Nous ne sommes pas vraiment des étrangers
J’aime bien commencer mes journées sans me demander ce que je vais bien pouvoir faire aujourd’hui. Ça m’agace de me poser une question qui n’a pas vraiment de réponse simple, à perdre du temps à y réfléchir alors que je pourrais simplement commencer quelque chose. Ces derniers temps, ce "quelque chose" a été l’écriture, et j’apprécie vraiment de prendre l’habitude.
Ma mère m’a dit qu’elle aimait bien mes derniers articles, donc ça me suffit pour être content. Son avis compte. J’aime aussi lire vos retours, même si c’est plus rare. Ceci dit, c’est peut-être parce que je lui envoie chaque article et que je m’assure qu’elle les lise. Et si elle ne le fait pas, je les lui lis à voix haute. Comme ça, j’ai toujours son retour.
Je ne vous ai pas vraiment habitués à me lire autant.
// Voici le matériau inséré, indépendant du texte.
O-Antigen nucleotide sugar biosynthesis - Legionella pneumophila subsp. pneumophila Thunder Bay
KEGG pathway lpm00541
Organism: Legionella pneumophila subsp. pneumophila Thunder Bay (Prokaryotes > Bacteria > other Gammaproteobacteria > Legionella)
Class: Metabolism > Glycan biosynthesis and metabolism

dTDP-L-Rha biosynthesis, Glc-1P => dTDP-L-Rha (module M00793, complete in this genome):
Step 1: D-Glucose 1-phosphate => dTDP-glucose. dTTP + D-Glucose 1-phosphate <=> Diphosphate + dTDP-glucose (R02328, EC 2.7.7.24). Catalysed by glucose-1-phosphate thymidylyltransferase: rmlA (LP6_0744).
Step 2: dTDP-glucose => dTDP-4-oxo-6-deoxy-D-glucose. dTDP-glucose <=> dTDP-4-oxo-6-deoxy-D-glucose + H2O (R06513, EC 4.2.1.46). Catalysed by dTDP-glucose 4,6-dehydratase: rfbB (LP6_0741).
Step 3: dTDP-4-oxo-6-deoxy-D-glucose <=> dTDP-4-dehydro-beta-L-rhamnose (R06514, EC 5.1.3.13). Catalysed by dTDP-4-dehydrorhamnose 3,5-epimerase: rmlC (LP6_0739).
Step 4: dTDP-4-dehydro-beta-L-rhamnose => dTDP-L-rhamnose. dTDP-L-rhamnose + NADP+ <=> dTDP-4-dehydro-beta-L-rhamnose + NADPH + H+ (R02777, EC 1.1.1.133). Catalysed by dTDP-4-dehydrorhamnose reductase: rmlD (LP6_0740).

UDP-GalNAcA biosynthesis, UDP-GlcNAc => UDP-GalNAcA (module M01036, partly present):
Step 1: UDP-N-acetyl-alpha-D-glucosamine => UDP-N-acetyl-2-amino-2-deoxy-D-glucuronate. UDP-N-acetyl-alpha-D-glucosamine + 2 NAD+ + H2O <=> UDP-N-acetyl-2-amino-2-deoxy-D-glucuronate + 2 NADH + 2 H+ (R00421, EC 1.1.1.136). Catalysed by UDP-N-acetyl-D-glucosamine/UDP-N-acetyl-D-galactosamine dehydrogenase: LP6_0816.
Step 2: UDP-N-acetyl-2-amino-2-deoxy-D-glucuronate <=> UDP-N-acetyl-D-galactosaminuronic acid. Reaction R08706. No gene of this genome is placed on this step.
Step 3: From the substrate of step 1: UDP-N-acetyl-alpha-D-glucosamine => UDP-N-acetyl-D-galactosamine. Reaction R00418. No gene of this genome is placed on this step.
Step 4: UDP-N-acetyl-D-galactosamine => UDP-N-acetyl-D-galactosaminuronic acid. UDP-N-acetyl-D-galactosamine + 2 NAD+ + H2O <=> UDP-N-acetyl-D-galactosaminuronic acid + 2 NADH + 2 H+ (R06894, EC 1.1.1.-). Catalysed by UDP-N-acetyl-D-glucosamine/UDP-N-acetyl-D-galactosamine dehydrogenase: LP6_0816.

Further reactions:
  UDP-N-acetyl-alpha-D-glucosamine => UDP-2-acetamido-2,6-dideoxy-beta-L-arabino-hexos-4-ulose. UDP-N-acetyl-alpha-D-glucosamine <=> UDP-2-acetamido-2,6-dideoxy-beta-L-arabino-hexos-4-ulose + H2O (R09697, EC 4.2.1.115). Catalysed by UDP-N-acetylglucosamine 4,6-dehydratase: capD1 (LP6_0759).
  UDP-2,4-bis(acetamido)-2,4,6-trideoxy-beta-L-altropyranose => 2,4-Bis(acetamido)-2,4,6-trideoxy-beta-L-altropyranose. UDP-2,4-bis(acetamido)-2,4,6-trideoxy-beta-L-altropyranose + H2O <=> 2,4-Bis(acetamido)-2,4,6-trideoxy-beta-L-altropyranose + UDP (R09834, EC 3.6.1.57). Catalysed by UDP-2,4-diacetamido-2,4,6-trideoxy-beta-L-altropyranose hydrolase: pseG (LP6_0750).
  CDP-4-dehydro-6-deoxy-D-glucose => CDP-4-dehydro-3,6-dideoxy-D-glucose. CDP-4-dehydro-3,6-dideoxy-D-glucose + NAD+ + H2O <=> CDP-4-dehydro-6-deoxy-D-glucose + NADH + H+ (R03391, EC 1.17.1.1). Catalysed by CDP-4-dehydro-6-deoxyglucose reductase, E3: ubiB1 (LP6_2967).
  CDP-4-dehydro-6-deoxy-D-glucose => CDP-4-dehydro-3,6-dideoxy-D-glucose. CDP-4-dehydro-3,6-dideoxy-D-glucose + NADP+ + H2O <=> CDP-4-dehydro-6-deoxy-D-glucose + NADPH + H+ (R03392, EC 1.17.1.1). Catalysed by CDP-4-dehydro-6-deoxyglucose reductase, E3: ubiB1.
  UDP-2-acetamido-2-deoxy-alpha-D-ribo-hex-3-uluronate => UDP-2-acetamido-3-amino-2,3-dideoxy-alpha-D-glucuronate. UDP-2-acetamido-2-deoxy-alpha-D-ribo-hex-3-uluronate + L-Glutamate <=> UDP-2-acetamido-3-amino-2,3-dideoxy-alpha-D-glucuronate + 2-Oxoglutarate (R10141, EC 2.6.1.98). Catalysed by UDP-2-acetamido-2-deoxy-ribo-hexuluronate aminotransferase: dnrJ (LP6_1405).
  D-Mannose 1-phosphate <=> GDP-mannose. GTP + D-Mannose 1-phosphate <=> Diphosphate + GDP-mannose (R00885, EC 2.7.7.13). Catalysed by mannose-1-phosphate guanylyltransferase / mannose-6-phosphate isomerase: rfbA (LP6_2917).
  N-Acetyl-alpha-D-glucosamine 1-phosphate => UDP-N-acetyl-alpha-D-glucosamine. UTP + N-Acetyl-alpha-D-glucosamine 1-phosphate <=> Diphosphate + UDP-N-acetyl-alpha-D-glucosamine (R00416, EC 2.7.7.23). Catalysed by bifunctional UDP-N-acetylglucosamine pyrophosphorylase / glucosamine-1-phosphate N-acetyltransferase: glmU (LP6_2905).

Other genes on the map:
  LP6_0817: UDP-glucose 4-epimerase [K01784; EC 5.1.3.2]

Modules complete in this genome:
  CMP-KDO biosynthesis, ribulose-5P => CMP-KDO (M00063)
  dTDP-L-Rha biosynthesis, Glc-1P => dTDP-L-Rha (M00793)
  CMP-Leg5Ac7Ac biosynthesis, UDP-BacNAc4NAc => CMP-Leg5Ac7Ac (M01011)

Je trouve juste que lire et écrire, c’est plus profond, et j’avais besoin d’une connexion plus significative que, disons, des photos. J’adore toujours les photos, ne te méprends pas. Mais sérieusement, c’est quoi ce délire : "Une image vaut mille mots" ? Franchement, une photo d’un beau mec, c’est juste une photo d’un beau mec. Ne prétends pas que ce regard intense est époustouflant, il y en a des milliers du même genre, probablement à l’infini si tu comptes le contenu généré par IA. Les mots, en revanche—une histoire, une expérience personnelle—ça, c’est autre chose.
On parlait de ça hier avec Sami Loft et Alexandre Calvez. J’ai proposé qu’on essaie un nouveau resto qui venait d’ouvrir près de chez moi, et c’était sympa de les voir ensemble. On avait fait un truc du genre il y a un moment après un événement Dyson, mais pas depuis. Je suis plutôt du genre à passer du temps en tête-à-tête avec les gens, parce que je n’ai jamais vraiment réussi à m’intégrer dans un groupe d’amis, donc voir deux amis en même temps, c’était différent, voire un peu intimidant. J’ai l’impression d’être super à l’aise et ouvert avec des inconnus. Je peux aller vers quelqu’un et lancer une conversation. Mais avec des amis avec qui je ne suis pas encore très proche, je suis un peu sur mes gardes. J’ai peur d’être trop ouvert, ou trop bizarre. Enfin bon, je suis un peu un freak parfois.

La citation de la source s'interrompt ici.